You also might not listen to The Paper Cranes, but that would be a mistake of unimaginable proportions, sitting somewhere between trading Luongo for a bag of pucks and reading Ulysses but not Finnegan's Wake. Yeah -- I'm talking THAT huge, people. The Cranes, who hail from the Britishests of Columbias, first captured my heart and mind with the awe-inspiring "I'll Love You Till My Veins Explode," a song that references not only the Old Christian Empire, but Saint Sebastian as well:

Like St. Sebastian on a tree
I've got your arrows stuck in me
It hurts too much to pull them out
So I'll cut holes into my coat

Rhyming "out" with "coat" is the kind of little rebellion that keeps this quickly aging writer and soon-to-be copyright lacky (my new "day job") from getting old. That and handclaps...what, I didn't mention that through the entire song someone is keeping beat by clapping? 4/4 clapping, people! And then suddenly at the three-minute mark they change pace, switch it up on you, and its all folding paper cranes, tearing paper hearts in two, and love of such magnitude it blows capillaries. This is a song to fall in love to and then fall out of love and then, then when it seems all hope of love is lost, your still strangely teenage heart, soft and pliable and not yet bruised to cynicism, finds it can love one more time.
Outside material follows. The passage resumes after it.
Column: 41598_2018_26533_MOESM4_ESM.xlsx-DMSO_vs_Cyclopamine-Unnamed_1
Caption: p-value < 0.05, with Falso discovery rate (FDR) statistical analysis also included (Supplementary Table **S4**)  Table Supplementary S4
Genes (749): A4GALT, AAK1, ABCA8, ABCD4, ABCF2, ABHD2, ABHD3, ACAD8, ACADM, ACER2, ACSS1, ACSS3, ACTN1, ADCK2, ADTRP, AGER, AHSA1, AIDA, AIF1L, AK5, AKAP17A, AKTIP, ALG11, ALG12, ALG13, ALG6, ALYREF, AMOT, AMPD3, ANAPC1, ANAPC5, ANGPT2, ANKZF1, APOBEC3C, APOM, ARHGEF2, ARHGEF25, ARHGEF26, ARHGEF4, ARID2, ARL15, ARL2BP, ARL4A, ARL6, ARMCX5, ASNSD1, ASPA, ASTE1, ATAD1, ATG16L2, ATG4B, ATN1, ATP23, AUH, AURKA, AURKB, AVIL, BAZ2B, BBS2, BCR, BDKRB1, BDNF, BLMH, BMAL1, BOLA1, BRK1, BTBD19, BTN3A2, BUB3, BZW2, C10orf88, C19orf44, C1GALT1C1, C1orf53, C21orf58, C2CD2, C2orf76, C6orf120, C6orf132, C8orf34, CACNB3, CACUL1, CADPS2, CAPN10, CAPS, CAPS2, CAT, CCDC136, CCDC15, CCDC150, CCDC32, CCDC74A, CCL28, CCNA2, CCNDBP1, CCNT1, CCT5, CD40, CDC25C, CDC6, CDH6, CDK5R1, CDK5RAP1, CDPF1, CEP85L, CERS4, CES2, CETN3, CFD, CGGBP1, CH25H, CHI3L2, CINP, CIT, CKAP2L, CLASRP, CLCN6, CLDND1, CMC1, CMKLR1, CNKSR2, CNNM4, CNRIP1, COASY, COIL, COLEC10, COMMD3, COPB1, COPS7B, COQ7, CPQ, CREB3L1, CRTC2, CRYM, CTSZ, CUTA, CYB5A, CYB5R5, DACT3, DAW1, DCAF15, DCPS, DEDD, DEK, DGCR6, DGKA, DHRSX, DIPK1A, DLGAP5, DNAAF10, DNAAF11, DNAH10, DNAJA4, DNHD1, DNM3, DOCK6, DOK6, DPAGT1, DPT, DPY19L2, DTNB, DTWD2, DTX3L, DUSP16, DUSP22, DUSP4, DZIP1L, EAPP, ECHDC2, EDNRA, EEPD1, EFNA4, EID2, EIF3J, ELF4, ELP5, EMB, EMC1, EN1, ERCC6L, ERG, ERICH2, ERO1B, ESCO2, ETAA1, ETV3, ETV4, EVI2A, EWSR1, EXOSC3, EXOSC5, FAM133B, FAM149A, FAM174A, FAM193B, FAM199X, FAM217B, FAM50B, FANCD2, FAR2, FASTK, FAT3, FBXO17, FBXO30, FBXO43, FEM1B, FEZ1, FHAD1, FHOD1, FITM2, FKBP5, FKBPL, FKTN, FOXJ2, FOXN3, FOXRED1, FTL, FUZ, GABPB2, GALK1, GALK2, GALNT16, GALNT5, GASK1B, GATA6, GATAD2B, GDI1, GEMIN4, GGH, GLCCI1, GLE1, GLI1, GLI2, GLRX, GLYATL2, GNB5, GNG12, GNPNAT1, GOLGA8R, GOLPH3L, GPAM, GPR173, GPR180, GPRASP1, GRIK2, GRK4, GSR, GTPBP1, GYPE, HACD4, HAUS5, HDAC3, HDAC6, HEATR4, HERC3, HGF, HHIP, HMGB2, HMGN5, HNRNPA1L2, HOXB4, HOXC8, HOXD9, HPS6, HS6ST1, HSBP1L1, HSD17B10, HSD17B6, HSPB6, HTR1F, ICAM2, IFI44, IFIT2, IFT70A, IFT74, IL15RA, IL18R1, IL7, ING5, INO80E, INPP5K, INTS15, IQGAP3, ITFG1, ITGA7, IWS1, JADE3, JPH2, KAT14, KAT2A, KAT2B, KCNJ8, KDM6B, KHDRBS3, KIAA1191, KIAA1958, KIF20A, KIF24, KIF26B, KIF9, KLF11, KLF3, KLHDC8B, KLHL15, KLHL17, KLHL18, KLHL4, KLHL41, KRABD4, L2HGDH, L3HYPDH, LAMC2, LAMTOR1, LANCL1, LAYN, LBX2, LCA5L, LIN7A, LINS1, LIPT1, LNP1, LNX1, LNX2, LRCH2, LRP11, LRRC23, LRRC51, LRRC69, LRRK2, LURAP1, LYPLA2, LZTFL1, MACROD1, MAN1A1, MANSC1, MAT2A, MB21D2, MCC, MCOLN2, MCRS1, MCU, ME3, MED4, MEGF9, MEOX2, MFAP1, MGP, MIB2, MIDN, MINAR1, MIOS, MIPEP, MIS12, MLLT1, MMD, MMUT, MOGS, MPP2, MRAS, MRPL15, MRPL48, MRPL9, MRPS18A, MRPS22, MRPS28, MRPS5, MSANTD2, MSR1, MSX1, MTA3, MTHFSD, MTMR12, MTNAP1, MUS81, MYBL2, MYH1, MYLIP, MYO5A, MYOM1, NAALADL1, NAB2, NADK2, NALF1, NAP1L5, NASP, NCAM2, NCAPD3, NCBP1, NCOA5, NDUFB5, NEFM, NEIL2, NEURL4, NFXL1, NINJ1, NIP7, NKAPL, NLN, NLRX1, NME3, NME6, NMI, NOC4L, NOP9, NPAT, NPRL3, NSL1, NSRP1, NUBPL, NUDT13, NUDT17, NUDT22, NUP188, NUS1, OAF, ODF2L, OLFM2, OLFML1, OMD, ORMDL1, OSR2, PABPC4L, PAFAH2, PAQR8, PARD6A, PARP12, PARP16, PARVB, PC, PCLAF, PCYOX1, PDE3A, PDE7A, PDGFD, PDLIM1, PDRG1, PEAR1, PELI1, PENK, PER2, PERP, PFAS, PFKFB3, PFKM, PFN1, PGF, PHAF1, PI4KA, PIAS3, PIGA, PIGK, PIGZ, PIM2, PIMREG, PIP5K1C, PIWIL2, PLCD4, PLCG1, PLEKHA3, PLEKHH3, PLEKHO2, PLK4, PNMA8B, POFUT3, POGLUT3, POLD4, POLE, PPIE, PPP1R16A, PPP1R7, PRC1, PRDM1, PRDM8, PRDX1, PRELID3A, PRG4, PRIM1, PRNP, PRPF19, PRPF8, PRR5, PSMA5, PSMA6, PSMB9, PSMC3, PSMC3IP, PSMD11, PSMG1, PTDSS2, PTGFRN, PTPDC1, PTPN2, PTPRB, PTPRR, PTPRU, PTRHD1, PUSL1, PYGO2, QRICH2, QSOX1, RAB11FIP5, RAB4A, RABGAP1L, RALGAPA1, RANBP9, RASSF1, RASSF8, RBIS, RBM10, RBM7, RCBTB2, RDH14, RELN, RER1, RESF1, RFESD, RFFL, RFX3, RGN, RHOG, RHOT2, RIBC1, RILPL2, RINT1, RNASEL, RNF103, RPAIN, RPP25, RPP25L, RRAGB, RRN3, RRP36, RSPRY1, RSRP1, RTP4, RWDD2B, S100A2, S1PR2, SAMD1, SAP30, SCAMP5, SCML1, SDCBP2, SECTM1, SEH1L, SELENOF, SERGEF, SERPINB9, SETMAR, SFXN5, SGO2, SHCBP1, SHLD2, SHLD3, SIK3, SKIDA1, SLC13A4, SLC16A7, SLC1A3, SLC1A7, SLC24A1, SLC25A11, SLC29A4, SLC2A5, SLC35B3, SLC38A5, SLC39A3, SLC39A6, SLC41A1, SLC4A1AP, SLC7A11, SLF1, SLFN11, SMAD1, SMCR8, SMIM11, SMIM8, SMTN, SNAPC4, SNCAIP, SP4, SPCS1, SPESP1, SREK1, STAC, STARD3, STARD9, STK36, STMP1, STPG1, STRIP1, SULT1A1, SURF2, SYS1, TAF11, TAP2, TAPT1, TATDN2, TBC1D25, TBCCD1, TCAF1, TCEANC, TCTN2, TENT4B, TET2, TFAP4, TFB1M, TGFB2, TGFB3, TGM2, THAP6, THEMIS2, THRA, THSD4, TICRR, TIMM22, TIPE3, TMED9, TMEM11, TMEM130, TMEM186, TMEM220, TMEM223, TMEM240, TMEM260, TMEM41A, TMEM51, TMEM60, TMSB15B, TNFRSF21, TNFSF9, TNRC6C, TOE1, TP53I11, TPBG, TPK1, TRAPPC13, TRAPPC2B, TRHDE, TRIM66, TRMT13, TRPC4AP, TRPV4, TSPAN5, TSPYL4, TSTD2, TTC38, TTC5, TTC9C, TTN, TTYH3, TUBGCP4, TUT1, TWF1, TWF2, UAP1L1, UBA3, UBAC2, UBALD2, UBAP2L, UBE3B, UBOX5, UBQLN4, UCKL1, UFL1, UGDH, UNC45A, UNK, UNKL, URB2, URM1, USP24, VAMP8, VAPA, VAX2, VPS29, VPS37D, VWCE, WASF1, WDR25, WDR45B, WDR76, WNK4, WRNIP1, WTIP, XKR6, XRCC1, YAE1, YPEL1, YPEL3, ZBED8L, ZBTB24, ZBTB26, ZBTB46, ZC3H3, ZC3H8, ZCCHC2, ZDBF2, ZFP91, ZIK1, ZMIZ2, ZNF112, ZNF14, ZNF141, ZNF185, ZNF200, ZNF219, ZNF221, ZNF250, ZNF266, ZNF267, ZNF282, ZNF283, ZNF3, ZNF32, ZNF324B, ZNF345, ZNF350, ZNF382, ZNF410, ZNF432, ZNF440, ZNF443, ZNF480, ZNF493, ZNF512B, ZNF517, ZNF521, ZNF540, ZNF554, ZNF559, ZNF562, ZNF572, ZNF576, ZNF606, ZNF616, ZNF622, ZNF699, ZNF701, ZNF703, ZNF76, ZNF783, ZNF793, ZNF862, ZNF90, ZRSR2, ZSCAN20, ZW10, ZXDC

Yes, they might just fold your paper heart into a crown.

My love for the band probably has something to do with the fact that lead singer Ryan McCullagh sings like a British New Wave throwback, which instead of being insanely irritating is winning and endearing. "Milkrun" continues the theme set in "Veins Explode"; Ryan is writing from his hospital bed, but he's not including a post name. I tell you, the boy's crazy! "Deus Ex Machinegun" will probably appeal to some, but for me it takes The Cure comparison a little too far in the wrong direction.

Apparently, the Cranes have an album either out or coming out, but their label's own website doesn't carry it, so good luck hunting a copy down. Until you find one, you can listen to four of their tracks on the CBC Radio 3 website.